A Constituição de 1988 introduziu as eleições em dois turnos, novidade que seria testada já nas eleições presidenciais de 1989. O segundo turno seria disputado pelos dois candidatos mais votados no primeiro, desde que um dos candidatos não atingisse maioria absoluta (metade mais um dos votos válidos). Era bom que fosse assim, porque havia muitos partidos políticos e eram muitos os interessados em sentar-se na cadeira presidencial. Se a eleição se decidisse num só turno, haveria o risco de que o candidato vitorioso fosse eleito com uma parcela pequena dos votos, o que lhe retiraria a indispensável força política.

Na sucessão de Sarney, havia nada menos do que sete candidatos com chances de serem eleitos: Leonel Brizola (PDT), Luís Inácio Lula da Silva (PT), Ulysses Guimarães (PMDB), Paulo Maluf (PDS), Mário Covas (PSDB), Aureliano Chaves (PFL) e Guilherme Afif Domingos (PL). Havia mais 15 candidatos apresentados pelos pequenos partidos.

E foi justamente dentre os pequenos partidos que emergiu a surpresa da campanha, que ficou por conta de Fernando Collor de Mello, um político oriundo de Alagoas. Havia sido prefeito nomeado de Maceió e governador eleito de Alagoas. Quando se aproximaram as eleições presidenciais de 1989, junto com alguns amigos, ele fundou um novo partido, o PRN (Partido da Renovação Nacional) e se lançou à campanha.

Collor aparentemente não tinha chances: provinha de um estado pequeno e pobre, não tinha o apoio de um partido político importante, e era muito moço - tinha menos de 40 anos. Apesar disso, ele logo conquistou a simpatia de uma grande parcela do eleitorado. Não é difícil explicar esse sucesso.

Collor apresentava-se como o antipolítico, e isso sempre agrada aos eleitores, que desconfiam dos chamados políticos profissionais. E centrou sua campanha no combate à corrupção, outra tecla de agrado popular.

Como governador, havia conquistado a fama de “caçador de marajás”, como eram chamados os funcionários públicos que recebiam altos salários, e isso lhe deu uma certa credibilidade. Além disso, Collor sabia explorar o marketing político, ou seja, fazer e dizer coisas que agradam o eleitorado, tais como: mostrar dinamismo, fazer promessas demagógicas, pronunciar discursos inflamados.

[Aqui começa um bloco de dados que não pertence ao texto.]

80. Fatty-acid-CoA ligase (dodecanoate transport via vectoral Co-A coupling)
   H+ [periplasm] + ATP [cytoplasm] + Dodecanoate (n-C12:0) [periplasm] + Coenzyme A [cytoplasm] → H+ [cytoplasm] + Dodecanoyl-CoA (n-C12:0CoA) [cytoplasm] + Diphosphate [cytoplasm] + AMP [cytoplasm]
   Genes: G_KOQ55478__46__1 [KOQ55478.1] or G_KOQ58841__46__1 [KOQ58841.1]

81. Fatty-acid-CoA thioesterase (dodecanoate), EC 3.1.2.2
   Dodecanoyl-CoA (n-C12:0CoA) + H2O → H+ + Dodecanoate (n-C12:0) + Coenzyme A  (cytoplasm)

82. D-alanine-D-alanine ligase (reversible), EC 6.3.2.4
   ATP + 2 D-Alanine ⇌ H+ + ADP + Phosphate + D-Alanyl-D-alanine  (cytoplasm)
   Genes: G_KOQ56399__46__1 [KOQ56399.1]

83. Fatty-acid-CoA ligase (octadecenoate transport via vectoral Co-A coupling)
   Octadecenoate (n-C18:1) [periplasm] + H+ [periplasm] + ATP [cytoplasm] + Coenzyme A [cytoplasm] → H+ [cytoplasm] + Octadecenoyl-CoA (n-C18:1CoA) [cytoplasm] + Diphosphate [cytoplasm] + AMP [cytoplasm]
   Genes: G_KOQ55478__46__1 [KOQ55478.1] or G_KOQ58841__46__1 [KOQ58841.1]

84. Fatty-acid-CoA ligase (tetradecenoate transport via vectoral Co-A coupling)
   H+ [periplasm] + ATP [cytoplasm] + Tetradecenoate (n-C14:1) [periplasm] + Coenzyme A [cytoplasm] → H+ [cytoplasm] + Tetradecenoyl-CoA (n-C14:1CoA) [cytoplasm] + Diphosphate [cytoplasm] + AMP [cytoplasm]
   Genes: G_KOQ55478__46__1 [KOQ55478.1] or G_KOQ58841__46__1 [KOQ58841.1]

85. Fatty-acid-CoA ligase (hexadecenoate transport via vectoral Co-A coupling)
   H+ [periplasm] + ATP [cytoplasm] + Coenzyme A [cytoplasm] + Hexadecenoate (n-C16:1) [periplasm] → H+ [cytoplasm] + Hexadecenoyl-CoA (n-C16:1CoA) [cytoplasm] + Diphosphate [cytoplasm] + AMP [cytoplasm]
   Genes: G_KOQ55478__46__1 [KOQ55478.1] or G_KOQ58841__46__1 [KOQ58841.1]

86. Fatty-acid-CoA thioesterase (hexadecenoate)
   Hexadecenoyl-CoA (n-C16:1CoA) + H2O → H+ + Hexadecenoate (n-C16:1) + Coenzyme A  (cytoplasm)
   Genes: G_KOQ60408__46__1 [KOQ60408.1]

87. 3-oxoacyl-[acyl-carrier-protein] synthase (n-C12:1), EC 2.3.1.41
   H+ + Malonyl-[acyl-carrier protein] + Cis-dec-3-enoyl-[acyl-carrier protein] (n-C10:1) → 3-oxo-cis-dodec-5-enoyl-[acyl-carrier protein] + CO2 + Acyl carrier protein  (cytoplasm)
   Genes: G_KOQ55745__46__1 [KOQ55745.1] or G_KOQ55742__46__1 [KOQ55742.1] or G_KOQ59127__46__1 [KOQ59127.1]

88. 3-oxoacyl-[acyl-carrier-protein] reductase (n-C12:1), EC 1.1.1.100
   3-oxo-cis-dodec-5-enoyl-[acyl-carrier protein] + H+ + Nicotinamide adenine dinucleotide phosphate - reduced → Nicotinamide adenine dinucleotide phosphate + (R)-3-hydroxy-cis-dodec-5-enoyl-[acyl-carrier protein]  (cytoplasm)
   Genes: G_KOQ54578__46__1 [KOQ54578.1] or G_KOQ55744__46__1 [KOQ55744.1]

89. 3-hydroxyacyl-[acyl-carrier-protein] dehydratase (n-C12:1), EC 4.2.1.61
   (R)-3-hydroxy-cis-dodec-5-enoyl-[acyl-carrier protein] → Trans-3-cis-5-dodecenoyl-[acyl-carrier protein] + H2O  (cytoplasm)
   Genes: G_KOQ59200__46__1 [KOQ59200.1]

90. Enoyl-[acyl-carrier-protein] reductase (NADPH) (n-C12:1), EC 1.3.1.10
   H+ + Trans-3-cis-5-dodecenoyl-[acyl-carrier protein] + Nicotinamide adenine dinucleotide phosphate - reduced → Nicotinamide adenine dinucleotide phosphate + Cis-dodec-5-enoyl-[acyl-carrier protein] (n-C12:1)  (cytoplasm)
   Genes: G_KOQ58895__46__1 [KOQ58895.1]

91. 3-oxoacyl-[acyl-carrier-protein] synthase (n-C14:1), EC 2.3.1.41
   H+ + Cis-dodec-5-enoyl-[acyl-carrier protein] (n-C12:1) + Malonyl-[acyl-carrier protein] → CO2 + 3-oxo-cis-myristol-7-eoyl-[acyl-carrier protein] + Acyl carrier protein  (cytoplasm)
   Genes: G_KOQ55745__46__1 [KOQ55745.1] or G_KOQ55742__46__1 [KOQ55742.1] or G_KOQ59127__46__1 [KOQ59127.1]

92. 3-oxoacyl-[acyl-carrier-protein] reductase (n-C14:1), EC 1.1.1.100
   H+ + Nicotinamide adenine dinucleotide phosphate - reduced + 3-oxo-cis-myristol-7-eoyl-[acyl-carrier protein] → Nicotinamide adenine dinucleotide phosphate + (R)-3-hydroxy-cis-myristol-7-eoyl-[acyl-carrier protein]  (cytoplasm)
   Genes: G_KOQ54578__46__1 [KOQ54578.1] or G_KOQ55744__46__1 [KOQ55744.1]

93. 3-hydroxyacyl-[acyl-carrier-protein] dehydratase (n-C14:1), EC 4.2.1.61
   (R)-3-hydroxy-cis-myristol-7-eoyl-[acyl-carrier protein] → Trans-3-cis-7-myristoleoyl-[acyl-carrier protein] + H2O  (cytoplasm)
   Genes: G_KOQ59200__46__1 [KOQ59200.1]

94. Enoyl-[acyl-carrier-protein] reductase (NADPH) (n-C14:1), EC 1.3.1.10
   H+ + Trans-3-cis-7-myristoleoyl-[acyl-carrier protein] + Nicotinamide adenine dinucleotide phosphate - reduced → Cis-tetradec-7-enoyl-[acyl-carrier protein] (n-C14:1) + Nicotinamide adenine dinucleotide phosphate  (cytoplasm)
   Genes: G_KOQ58895__46__1 [KOQ58895.1]

95. Enoyl-[acyl-carrier-protein] reductase (NADH) (n-C14:1), EC 1.3.1.9
   H+ + Trans-3-cis-7-myristoleoyl-[acyl-carrier protein] + Nicotinamide adenine dinucleotide - reduced → Nicotinamide adenine dinucleotide + Cis-tetradec-7-enoyl-[acyl-carrier protein] (n-C14:1)  (cytoplasm)
   Genes: G_KOQ60913__46__1 [KOQ60913.1] or G_KOQ55705__46__1 [KOQ55705.1] or G_KOQ58895__46__1 [KOQ58895.1]

96. Enoyl-[acyl-carrier-protein] reductase (NADH) (n-C12:1), EC 1.3.1.9
   H+ + Trans-3-cis-5-dodecenoyl-[acyl-carrier protein] + Nicotinamide adenine dinucleotide - reduced → Nicotinamide adenine dinucleotide + Cis-dodec-5-enoyl-[acyl-carrier protein] (n-C12:1)  (cytoplasm)
   Genes: G_KOQ60913__46__1 [KOQ60913.1] or G_KOQ55705__46__1 [KOQ55705.1] or G_KOQ58895__46__1 [KOQ58895.1]

97. 3-oxoacyl-[acyl-carrier-protein] reductase (n-C4:0), EC 1.1.1.100
   H+ + Acetoacetyl-ACP + Nicotinamide adenine dinucleotide phosphate - reduced ⇌ Nicotinamide adenine dinucleotide phosphate + (3R)-3-Hydroxyacyl-[acyl-carrier protein]  (cytoplasm)
   Genes: G_KOQ54578__46__1 [KOQ54578.1] or G_KOQ55744__46__1 [KOQ55744.1]

98. 3-hydroxyacyl-[acyl-carrier-protein] dehydratase (n-C4:0), EC 4.2.1.58
   (3R)-3-Hydroxyacyl-[acyl-carrier protein] → H2O + But-2-enoyl-[acyl-carrier protein]  (cytoplasm)
   Genes: G_KOQ59200__46__1 [KOQ59200.1]

99. Enoyl-[acyl-carrier-protein] reductase (NADPH) (n-C4:0), EC 2.3.1.86
   H+ + Nicotinamide adenine dinucleotide phosphate - reduced + But-2-enoyl-[acyl-carrier protein] → Butyryl-ACP (n-C4:0ACP) + Nicotinamide adenine dinucleotide phosphate  (cytoplasm)
   Genes: G_KOQ58895__46__1 [KOQ58895.1]

100. 3-oxoacyl-[acyl-carrier-protein] synthase (n-C6:0), EC 2.3.1.86
   H+ + Butyryl-ACP (n-C4:0ACP) + Malonyl-[acyl-carrier protein] → 3-Oxohexanoyl-[acyl-carrier protein] + CO2 + Acyl carrier protein  (cytoplasm)
   Genes: G_KOQ54581__46__1 [KOQ54581.1]

101. 3-oxoacyl-[acyl-carrier-protein] reductase (n-C6:0), EC 2.3.1.86, 2.3.1.-, 2.3.1.85, 1.1.1.100
   3-Oxohexanoyl-[acyl-carrier protein] + H+ + Nicotinamide adenine dinucleotide phosphate - reduced ⇌ Nicotinamide adenine dinucleotide phosphate + (R)-3-Hydroxyhexanoyl-[acyl-carrier protein]  (cytoplasm)
   Genes: G_KOQ54578__46__1 [KOQ54578.1] or G_KOQ55744__46__1 [KOQ55744.1]

102. 3-hydroxyacyl-[acyl-carrier-protein] dehydratase (n-C6:0), EC 2.3.1.85, 4.2.1.58, 2.3.1.86, 4.2.1.59, 2.3.1.-
   (R)-3-Hydroxyhexanoyl-[acyl-carrier protein] → Trans-Hex-2-enoyl-[acyl-carrier protein] + H2O  (cytoplasm)
   Genes: G_KOQ55743__46__1 [KOQ55743.1] or G_KOQ59200__46__1 [KOQ59200.1]

103. Enoyl-[acyl-carrier-protein] reductase (NADPH) (n-C6:0), EC 2.3.1.86
   H+ + Trans-Hex-2-enoyl-[acyl-carrier protein] + Nicotinamide adenine dinucleotide phosphate - reduced → Hexanoyl-ACP (n-C6:0ACP) + Nicotinamide adenine dinucleotide phosphate  (cytoplasm)
   Genes: G_KOQ58895__46__1 [KOQ58895.1]

104. 3-oxoacyl-[acyl-carrier-protein] synthase (n-C8:0), EC 2.3.1.86
   H+ + Hexanoyl-ACP (n-C6:0ACP) + Malonyl-[acyl-carrier protein] → CO2 + 3-Oxooctanoyl-[acyl-carrier protein] + Acyl carrier protein  (cytoplasm)
   Genes: G_KOQ54581__46__1 [KOQ54581.1]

Graças a esses e outros elementos, tais como a personalidade carismática e o sucesso junto ao público feminino, Collor subiu rapidamente nas pesquisas. E tão logo mostrou ser o único com condições de vencer Lula e Brizola, passou a ser apoiado pela TV Globo e a receber doações de empresários.

Collor e Lula foram os dois candidatos mais votados e credenciaram-se para disputar o segundo turno. Lula foi apoiado pelos partidos de esquerda (PCB, PC do B, PSB); por setores progressistas do PMDB e do PSDB; por setores intelectualizados da classe média e por uma parcela importante da Igreja; pela CUT (Central Única dos Trabalhadores); e por Leonel Brizola, dono de muitos votos, pois havia sido o terceiro colocado no primeiro turno.

Collor, por sua vez, recebeu o apoio de grande parte do empresariado, dos partidos de direita (PFL, PDS, etc.), de setores mais conservadores do PSDB e do PMDB e de importantes líderes sindicais de São Paulo, entre eles Medeiros e Magri. Collor recebeu votos de todas as classes sociais, sobretudo do eleitorado pobre, a quem o candidato chamava de “descamisados”. E contou com o apoio da TV Globo, que foi um fator decisivo na campanha.


Eram duas candidaturas radicais, extremamente diferentes, e que provocaram uma polarização ideológica do eleitorado. As fortes diferenças entre os candidatos levava muitos eleitores a votarem num deles para evitar a vitória do outro, daí que ambos tinham altos índices de rejeição. Como sabemos todos, Collor venceu e, no dia 15 de março de 1990, tomou posse na presidência da República, substituindo José Sarney.